Una vez más el Papa Francisco nos sorprende con su sencillez y entrega, no sé si llamarlo herramientas de misericordia. Nos escribe y nos habla de personas laicas que llamamos catequistas que ayudan y sirven a la comunidad de las parroquias y que no tienen un salario ni persiguen ser mejor que otros, sino sencillamente es una entrega voluntaria, abierta, con un corazón y mente guiada por el Espíritu Santo, y lo que si quieren y desean es ser mejores artesanos para guiar a unos corazones frágiles y delicados como son los de nuestros catequizados. Y hoy por hoy la huella que dejamos en ellos lleva una gran responsabilidad que puede marcarlos para su vida. Es posible que en nuestras manos esté el alivio de esos corazoncitos que buscan de alguna forma conocer a Jesús, y en este "motu proprio" el Papa nos apoya y nos guía para que nos demos cuenta que más que un servicio, es una vocación de entrega. Y es en unión con las familias de nuestros niños donde nos contagiamos de amor, de fe, de conocer la Buena Noticia, el Evangelio, que Jesús es el Señor y nos ama con todo su corazón.

Diana. Catequista Parroquia S. Marcos. Tegueste

 

Mi valoración sobre el ministerio del catequista que ha instaurado recientemente el papa Francisco, quisiera partir de que este hecho me ha permitido tomar mayor conciencia respecto a la importancia del compromiso del laico, en particular el mío, en la obra de la evangelización.

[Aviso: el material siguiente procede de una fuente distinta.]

Protein modification > phosphorylation > protein serine/threonine phosphatase superfamily > PPP Fe-Zn-dependent phosphatase families > PP6-class phosphatase
Saccharum spontaneum, MapMan bin assignment (PLAZA 5.0)

Identifier: 18.4.25.1.5
Parent terms: is a Protein modification > phosphorylation > protein serine/threonine phosphatase superfamily > PPP Fe-Zn-dependent phosphatase families

Genes assigned to this bin (2):
- Sspon.03G0008570-1P
- Sspon.03G0008570-1A
# Drug metabolism - cytochrome P450 - Drosophila willistoni
KEGG pathway dwi00982
Organism: Drosophila willistoni (Eukaryotes > Animals > Insects > Diptera)
Class: Metabolism > Xenobiotics biodegradation and metabolism

Reactions:
* Morphine (BAN) => Morphine-3-glucuronide. Morphine + UDP-glucuronate <=> Morphine-3-glucuronide + UDP (R08262, EC 2.4.1.17). Catalysed by glucuronosyltransferase: 26529909, 26530106, Ugt317A1 (6639940), Ugt49B1 (6641009), Ugt49C1 (6641059), Ugt301D1 (6642046), 6642310, Ugt36A1 (6642442), 6642485, 6642486, 6642669, 6642670, 6642671, 6642672, 6642673, 6642674, Ugt36E1 (6642676), Ugt36D1 (6642677), 6642679, Ugt37C2 (6643525), Ugt37E1 (6643526), Ugt37D1 (6643527), 6643709, Ugt307A1 (6644299), 6644363, Ugt316A1 (6645617), Ugt305A1 (6645985), Ugt303A1 (6650080), 6650082, 6650083, 6650084, Ugt35C1 (6651056), Ugt302K1 (6651058), Ugt35A1 (6651063).
* Morphine (BAN) => Morphine-6-glucuronide. Morphine + UDP-glucuronate <=> Morphine-6-glucuronide + UDP (R08263, EC 2.4.1.17). Catalysed by glucuronosyltransferase: 26529909, 26530106, Ugt317A1, Ugt49B1, Ugt49C1, Ugt301D1, 6642310, Ugt36A1, 6642485, 6642486, 6642669, 6642670, 6642671, 6642672, 6642673, 6642674, Ugt36E1, Ugt36D1, 6642679, Ugt37C2, Ugt37E1, Ugt37D1, 6643709, Ugt307A1, 6644363, Ugt316A1, Ugt305A1, Ugt303A1, 6650082, 6650083, 6650084, Ugt35C1, Ugt302K1, Ugt35A1.
* Codeine (USP) => Codeine-6-glucuronide. UDP-glucuronate + Codeine <=> UDP + Codeine-6-glucuronide (R08261, EC 2.4.1.17). Catalysed by glucuronosyltransferase: 26529909, 26530106, Ugt317A1, Ugt49B1, Ugt49C1, Ugt301D1, 6642310, Ugt36A1, 6642485, 6642486, 6642669, 6642670, 6642671, 6642672, 6642673, 6642674, Ugt36E1, Ugt36D1, 6642679, Ugt37C2, Ugt37E1, Ugt37D1, 6643709, Ugt307A1, 6644363, Ugt316A1, Ugt305A1, Ugt303A1, 6650082, 6650083, 6650084, Ugt35C1, Ugt302K1, Ugt35A1.
* Aldophosphamide => 4-Glutathionyl cyclophosphamide. Aldophosphamide + Glutathione <=> 4-Glutathionyl cyclophosphamide + H2O (R08280, EC 2.5.1.18). Catalysed by glutathione S-transferase: 124460234, GstE12 (6639979), 6640732, 6640733, GstT3 (6641436), 6644690, GstO1 (6645942), GstO2 (6645944), GstO3 (6645946), GstE14 (6646185), 6646973, 6646974, 6646975, 6647121, 6647123, 6647125, 6647126, 6647127, 6647128, GstD11 (6647371), Mgstl (6648425), GstT4 (6649230), gfzf (6650316), 6651693, GstE9 (6652242), 6652292, 6652293, 6652294, 6652295, 6652296, 6652297, GstE3 (6652298), 6652299, 6652300, 6652301, GstE10 (6652303), GstE11 (6652490); prostaglandin-H2 D-isomerase / glutathione transferase: GstS1 (6646015).
* Aldophosphamide => Alcophosphamide. Aldophosphamide + NADH + H+ <=> Alcophosphamide + NAD+ (R08281, EC 1.1.1.1). Catalysed by S-(hydroxymethyl)glutathione dehydrogenase / alcohol dehydrogenase: Fdh (6650282).
* 2-Phenyl-1,3-propanediol monocarbamate => 3-Carbamoyl-2-phenylpropionaldehyde. 2-Phenyl-1,3-propanediol monocarbamate + NAD+ <=> 3-Carbamoyl-2-phenylpropionaldehyde + NADH + H+ (R08306, EC 1.1.1.1). Catalysed by S-(hydroxymethyl)glutathione dehydrogenase / alcohol dehydrogenase: Fdh.
* 4-Hydroxy-5-phenyltetrahydro-1,3-oxazin-2-one => 5-Phenyl-1,3-oxazinane-2,4-dione. 4-Hydroxy-5-phenyltetrahydro-1,3-oxazin-2-one + NAD+ <=> 5-Phenyl-1,3-oxazinane-2,4-dione + NADH + H+ (R08310, EC 1.1.1.1). Catalysed by S-(hydroxymethyl)glutathione dehydrogenase / alcohol dehydrogenase: Fdh.
* Didemethylcitalopram => Citalopram aldehyde. Didemethylcitalopram + H2O + Oxygen <=> Citalopram aldehyde + Ammonia + Hydrogen peroxide (R08348, EC 1.4.3.4). Catalysed by monoamine oxidase: shps (6647825).
* Demethylcitalopram => Citalopram aldehyde. Demethylcitalopram + Oxygen + H2O <=> Citalopram aldehyde + Methylamine + Hydrogen peroxide (R08347, EC 1.4.3.4). Catalysed by monoamine oxidase: shps.
* Citalopram (USP/INN) => Citalopram aldehyde. Citalopram + Oxygen + H2O <=> Citalopram aldehyde + Dimethylamine + Hydrogen peroxide (R08346, EC 1.4.3.4). Catalysed by monoamine oxidase: shps.
# ABC transporters - Poecilia reticulata (guppy)
KEGG pathway pret02010
Organism: Poecilia reticulata (guppy) (Eukaryotes > Animals > Fishes > other Teleostei)
Class: Environmental Information Processing > Membrane transport

## Genes
  cftr (103465638): cystic fibrosis transmembrane conductance regulator [K05031; EC 5.6.1.6]
  abcc8 (103466172): ATP-binding cassette subfamily C (CFTR/MRP) member 8 [K05032]
  abcc9 (103460789): ATP-binding cassette sub-family C member 9 [K05033]
  abca7 (103463358): ATP-binding cassette sub-family A member 7 isoform X1 [K05641]
  103469417: ATP-binding cassette sub-family A member 1-like isoform X1 [K05641]
  abca1b (103471778): ATP-binding cassette sub-family A member 1-like [K05641]
  abca2 (103460186): ATP-binding cassette, subfamily A (ABC1), member 2 [K05642]
  abca3b (103460605): ATP-binding cassette, subfamily A (ABC1), member 3 [K05643]
  103479744: ATP-binding cassette, subfamily A (ABC1), member 4 [K05644]
  abca4a (103482282): ATP-binding cassette, subfamily A (ABC1), member 4 [K05644]
  abca12 (103461625): ATP-binding cassette, subfamily A (ABC1), member 12 [K05646]
  abca5 (103481864): ATP-binding cassette, subfamily A (ABC1), member 5 [K05648]
  tap1 (103477852): antigen peptide transporter 1 [K05653; EC 7.4.2.14]
  103460927: antigen peptide transporter 2-like [K05654; EC 7.4.2.14]
  tap2a (103472929): antigen peptide transporter 2-like [K05654; EC 7.4.2.14]
  tap2t (103481747): antigen peptide transporter 2-like isoform X1 [K05654; EC 7.4.2.14]
  abcb8 (103479698): ATP-binding cassette, subfamily B (MDR/TAP), member 8 [K05655]
  abcb9 (103469547): ATP-binding cassette, subfamily B (MDR/TAP), member 9 [K05656]
  abcb10 (103462806): ATP-binding cassette, subfamily B (MDR/TAP), member 10 [K05657]
  abcb4 (103478129): multidrug resistance protein 1 [K05658; EC 7.6.2.2]
  abcb6a (103475645): ATP-binding cassette, subfamily B (MDR/TAP), member 6 [K05661]
  abcb7 (103471219): ATP-binding cassette, subfamily B (MDR/TAP), member 7 [K05662]
  abcb11a (103461762): bile salt export pump [K05664]
  abcb11b (103474346): bile salt export pump-like isoform X1 [K05664]
  abcc6a (103464796): multidrug resistance-associated protein 1-like [K05665; EC 7.6.2.3]
  abcc1 (103468137): multidrug resistance-associated protein 1-like isoform X1 [K05665; EC 7.6.2.3]
  abcc3 (103482100): ATP-binding cassette, subfamily C (CFTR/MRP), member 3 [K05667]
  103471521: ATP-binding cassette, subfamily C (CFTR/MRP), member 5 [K05668]
  abcc5 (103475270): ATP-binding cassette, subfamily C (CFTR/MRP), member 5 [K05668]
  abcc12 (103462208): ATP-binding cassette, subfamily C (CFTR/MRP), member 12 [K05672]
  abcc10 (103470280): ATP-binding cassette, subfamily C (CFTR/MRP), member 10 [K05674]
  abcd1 (103460228): ATP-binding cassette sub-family D member 1 [K05675; EC 7.6.2.4]
  abcd2 (103459537): ATP-binding cassette sub-family D member 2 [K05676; EC 7.6.2.4]
  abcd3a (103482224): ATP-binding cassette sub-family D member 3 [K05677; EC 7.6.2.4]
  abcd4 (103457588): ATP-binding cassette sub-family D member 4 isoform X1 [K05678; EC 7.6.2.8]
  abcg1 (103475277): ATP-binding cassette, subfamily G (WHITE), member 1 [K05679]
  abcg4a (103475816): ATP-binding cassette, subfamily G (WHITE), member 4 [K05680]
  abcg2b (103462236): ATP-binding cassette sub-family G member 2-like isoform X1 [K05681]
  abcg2d (103471499): broad substrate specificity ATP-binding cassette transporter ABCG2d [K05681]
  abcg2a (103480848): LOW QUALITY PROTEIN: ATP-binding cassette sub-family G member 2-like [K05681]
  abcg5 (103476403): ATP-binding cassette, subfamily G (WHITE), member 5 (sterolin 1) [K05683]
  abcg8 (103476401): ATP-binding cassette, subfamily G (WHITE), member 8 (sterolin 2) [K05684]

El ser llamado al ministerio catequético requiere una respuesta al Señor, a nuestros chicos y a nuestra comunidad, que me produce una desproporción entre lo que se me ha dado y lo que soy capaz de dar, está claro que no por mi genialidad, ni voluntad, ni iniciativa, soy capaz de llegar al corazón y a la inteligencia de los chicos y de su familia.  Siempre pido al Señor, antes de empezar las sesiones de catequesis, poder ser sus manos, sus palabras, sus gestos…y que, a través de mi miseria, incoherencia, ineptitud sean capaces de encontrarse con Cristo.

En este ministerio catequético, se nos pide una mayor preparación y formación, y es lógico ya que no se puede improvisar, porque el compromiso de transmitir la fe, además del conocimiento de sus contenidos, requiere un encuentro personal previo con el Señor. También una toma de conciencia de que hablamos en nombre de la Iglesia y transmitimos la fe de la Iglesia, no nuestra particularidad.

Concluyendo, aunque no llego a comprender en su totalidad la implicación de este ministerio, sí que me supone tomar consciencia de que tengo que responder seriamente a esta vocación a la que he sido llamada.

Ana Moscoso Borges. Catequesis confirmación. Parroquia S. Marcos. Tegueste.

Es una alegría pensar que “El Ser Catequista por vocación” ha suscitado en el Papa _Francisco redactar una carta Apostólica. 

No todos harán este Ministerio ya que es una llamada personal que el Señor hace a cada uno desde su experiencia personal con El.

Deja claro que no es clerical, sino de Laicos (Bautizados y estar en el mundo) que Evangelicen y acompañen a niños, jóvenes y adultos desde la llamada personal a Ser.

El Catequista no deja de ser un testigo de que Cristo vive y que debe participar de la vida de la Iglesia.

El catequista da el primer anuncio como dice el papa Francisco por eso la importancia de que cada Laico encuentro su vocación dentro de la Iglesia, no todos estamos llamados a este Ministerio.